WHAT TO PRODUCE. Return only the lines of the listing below that run from the line with "57. Bile acid" through the line with "Bicarbonate [extracellular space] + Sodium", both ends included, exactly as written.
--- START ---
53. Estrone 3-sulfate transport via bicarbonate countertransport (ESTRONESt)
   Estrones c [extracellular space] + Bicarbonate [cytosol] ⇌ Estrones c [cytosol] + Bicarbonate [extracellular space]
   Genes: SLCO4A1 or SLCO1A2 or SLCO1C1 or SLCO2B1 or SLCO1B1 or SLCO3A1 or SLCO1B3

54. Glycocholate transport via bicarbonate countertransport (GCHOLAt)
   Gchola c [extracellular space] + Bicarbonate [cytosol] ⇌ Gchola c [cytosol] + Bicarbonate [extracellular space]
   Genes: SLCO1B3 or SLCO1A2 or SLCO1B1

55. ABC bile acid transporter (GCHOLAt3)
   ATP [cytosol] + Gchola c [cytosol] + H2O [cytosol] → ADP [cytosol] + Gchola c [extracellular space] + H+ [cytosol] + Phosphate [cytosol]
   Genes: ABCC3 or ABCC3 or ABCB11 or ABCC3

56. Glycocholate transport via sodium cotransport (GCHOLAt2)
   Gchola c [extracellular space] + 2 Sodium [extracellular space] → Gchola c [cytosol] + 2 Sodium [cytosol]
   Genes: SLC10A1 or SLC10A2

57. Bile acid intracellular transport (GCHOLAte)
   Gchola c [extracellular space] ⇌ Gchola c [cytosol]

58. HCO3 NAt (HCO3_NAt)
   Bicarbonate [extracellular space] + Sodium [extracellular space] ⇌ Bicarbonate [cytosol] + Sodium [cytosol]
   Genes: SLC4A7

59. Chloride transport via bicarbonate countertransport (CLHCOtex)
   Chloride [extracellular space] + 2 Bicarbonate [cytosol] → Chloride [cytosol] + 2 Bicarbonate [extracellular space]
   Genes: SLC26A7 or SLC26A9 or SLC26A9 or SLC26A4 or SLC26A8 or SLC26A8 or SLC26A3 or SLC26A2 or SLC26A7

60. Leukotriene C4 transport via bicarbonate countertransport (LEUKTRC4t)
   Bicarbonate [cytosol] + LeuktrC4 c [extracellular space] ⇌ Bicarbonate [extracellular space] + LeuktrC4 c [cytosol]
   Genes: SLCO1B3 or SLCO1B1

61. Prostaglandin transport via bicarbonate countertransport (PROSTGD2t)
   Bicarbonate [cytosol] + Prostgd2 c [extracellular space] ⇌ Bicarbonate [extracellular space] + Prostgd2 c [cytosol]
   Genes: SLCO2A1

62. Prostaglandin transport via bicarbonate countertransport (PROSTGE1t)
   Bicarbonate [cytosol] + Prostge1 c [extracellular space] ⇌ Bicarbonate [extracellular space] + Prostge1 c [cytosol]
   Genes: SLCO2A1

63. Prostaglandin transport via bicarbonate countertransport (PROSTGE2t)
   Bicarbonate [cytosol] + Prostge2 c [extracellular space] ⇌ Bicarbonate [extracellular space] + Prostge2 c [cytosol]
   Genes: SLCO3A1 or SLCO4A1 or SLCO2A1 or SLCO1A2

64. Taurocholate transport via bicarbonate countertransport (TCHOLAt)
   Bicarbonate [cytosol] + Taurocholic acid [extracellular space] ⇌ Bicarbonate [extracellular space] + Taurocholic acid [cytosol]
   Genes: SLCO1B3 or SLCO4A1 or SLCO1A2 or SLCO1B1

65. T4 transport via bicarbonate countertransport (THYOXt)
   Bicarbonate [cytosol] + Thyox L c [extracellular space] ⇌ Bicarbonate [extracellular space] + Thyox L c [cytosol]
   Genes: SLCO1C1 or SLCO1B1 or SLCO1A2 or SLCO4A1

66. T3 transport via bicarbonate countertransport (TRIODTHYt)
   Bicarbonate [cytosol] + Triodthy c [extracellular space] ⇌ Bicarbonate [extracellular space] + Triodthy c [cytosol]
   Genes: SLCO4A1 or SLCO1B1 or SLCO1B3 or SLCO1A2 or SLCO1C1

67. T3 transport via facilitated diffusion (TRIODTHYt2)
   Triodthy c [extracellular space] ⇌ Triodthy c [cytosol]
   Genes: SLC16A2

68. T4 transport via facilitated diffusion (THYOXt2)
   Thyox L c [extracellular space] ⇌ Thyox L c [cytosol]
   Genes: SLC16A2

69. ABC bile acid transporter (TCHOLAt3)
   ATP [cytosol] + H2O [cytosol] + Taurocholic acid [cytosol] → ADP [cytosol] + H+ [cytosol] + Phosphate [cytosol] + Taurocholic acid [extracellular space]
   Genes: ABCC3 or ABCC3 or ABCB11 or ABCC3

70. Taurocholate transport via sodium cotransport (TCHOLAt2)
   2 Sodium [extracellular space] + Taurocholic acid [extracellular space] → 2 Sodium [cytosol] + Taurocholic acid [cytosol]
   Genes: SLC10A1 or SLC10A2

71. Bile acid intracellular transport (TCHOLAte)
   Taurocholic acid [extracellular space] ⇌ Taurocholic acid [cytosol]

72. Prostaglandin uniport (PROSTGE2t2)
   Prostge2 c [extracellular space] ⇌ Prostge2 c [cytosol]
   Genes: SLC22A2 or SLC22A2 or SLC22A1

73. Prostaglandine E2 transport (ATP-dependent) (PROSTGE2t3)
   ATP [cytosol] + H2O [cytosol] + Prostge2 c [cytosol] → ADP [cytosol] + H+ [cytosol] + Phosphate [cytosol] + Prostge2 c [extracellular space]
   Genes: ABCC4

74. Prostaglandine E1 transport (ATP-dependent) (PROSTGE1t3)
   ATP [cytosol] + H2O [cytosol] + Prostge1 c [cytosol] → ADP [cytosol] + H+ [cytosol] + Phosphate [cytosol] + Prostge1 c [extracellular space]
   Genes: ABCC4

75. Oxalate transport via bicarbonate countertransport (OXAHCOtex)
   2 Bicarbonate [cytosol] + Oxalate [extracellular space] → 2 Bicarbonate [extracellular space] + Oxalate [cytosol]
   Genes: SLC26A1 or SLC26A1 or SLC26A2 or SLC26A1 or SLC26A3

76. Chloride transport via oxalate countertransport (2:1) (CLOXAtex2)
   2 Chloride [extracellular space] + Oxalate [cytosol] → 2 Chloride [cytosol] + Oxalate [extracellular space]
   Genes: SLC26A6 or SLC26A6 or SLC26A6

77. Sulfate transport via oxalate countertransport (2:1) (SO4OXAtex2)
   Oxalate [cytosol] + 2 Sulfate [extracellular space] → Oxalate [extracellular space] + 2 Sulfate [cytosol]
   Genes: SLC26A6 or SLC26A6 or SLC26A6

78. SO4t4 2 (SO4t4_2)
   2 Sodium [extracellular space] + Sulfate [extracellular space] ⇌ 2 Sodium [cytosol] + Sulfate [cytosol]
   Genes: SLC13A4

79. SO4t4 3 (SO4t4_3)
   3 Sodium [extracellular space] + Sulfate [extracellular space] ⇌ 3 Sodium [cytosol] + Sulfate [cytosol]
   Genes: SLC13A1

80. Sulfate transport via bicarbonate countertransport (SO4HCOtex)
   2 Bicarbonate [cytosol] + Sulfate [extracellular space] → 2 Bicarbonate [extracellular space] + Sulfate [cytosol]
   Genes: SLC26A9 or SLC26A1 or SLC26A1 or SLC26A8 or SLC26A2 or SLC26A7 or SLC26A9 or SLC26A7 or SLC26A11 or SLC26A8 or SLC26A1 or SLC26A3

81. Chloride transport via iodide countertransport (CLI2tex)
   Chloride [extracellular space] + 2 I c [cytosol] → Chloride [cytosol] + 2 I c [extracellular space]
   Genes: SLC26A4

82. Iodide uniport (It)
   I c [extracellular space] ⇌ I c [cytosol]
   Genes: SLC5A8

83. Na+ / iodide cotransport (NAIt)
   I c [extracellular space] + 2 Sodium [extracellular space] ⇌ I c [cytosol] + 2 Sodium [cytosol]
   Genes: SLC5A5

84. Na+-Cl- cotransport (NCCt)
   Chloride [extracellular space] + Sodium [extracellular space] → Chloride [cytosol] + Sodium [cytosol]
   Genes: SLC12A3

85. D-aspartate transport via Na, H symport and K antiport (ASPDt6)
   Asp D c [extracellular space] + H+ [extracellular space] + Potassium [cytosol] + 3 Sodium [extracellular space] → Asp D c [cytosol] + H+ [cytosol] + Potassium [extracellular space] + 3 Sodium [cytosol]
   Genes: SLC1A2 or SLC1A1 or SLC1A6 or SLC1A3 or SLC1A7

86. H+/K+ gastric/non-gastric P-ATPase and ABC ATPase (HKt), EC 3.6.3.10, 3.6.3.12
   ATP [cytosol] + H2O [cytosol] + Potassium [extracellular space] → ADP [cytosol] + H+ [extracellular space] + Potassium [cytosol] + Phosphate [cytosol]
   Genes: ATP4A and ATP4B

87. L-aspartate transport via Na, H symport and K antiport (ASPt6)
   L-Aspartate [extracellular space] + H+ [extracellular space] + Potassium [cytosol] + 3 Sodium [extracellular space] → L-Aspartate [cytosol] + H+ [cytosol] + Potassium [extracellular space] + 3 Sodium [cytosol]
   Genes: SLC1A2 or SLC1A1 or SLC1A6 or SLC1A3 or SLC1A7

88. Na+/Ca2+-K+ exchange (NCKt)
   Calcium [extracellular space] + Potassium [extracellular space] + 4 Sodium [cytosol] ⇌ Calcium [cytosol] + Potassium [cytosol] + 4 Sodium [extracellular space]
   Genes: SLC24A2 or SLC24A1 or SLC24A4 or SLC24A3 or SLC24A4 or SLC24A4

89. CAATPS
   ATP [cytosol] + 2 Calcium [cytosol] + H2O [cytosol] → ADP [cytosol] + 2 Calcium [extracellular space] + H+ [extracellular space] + Phosphate [cytosol]
   Genes: ATP2B1 or ATP2B3 or ATP2B2 or ATP2B4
--- END ---
RESPONSE AREA.
57. Bile acid intracellular transport (GCHOLAte)
   Gchola c [extracellular space] ⇌ Gchola c [cytosol]

58. HCO3 NAt (HCO3_NAt)
   Bicarbonate [extracellular space] + Sodium [extracellular space] ⇌ Bicarbonate [cytosol] + Sodium [cytosol]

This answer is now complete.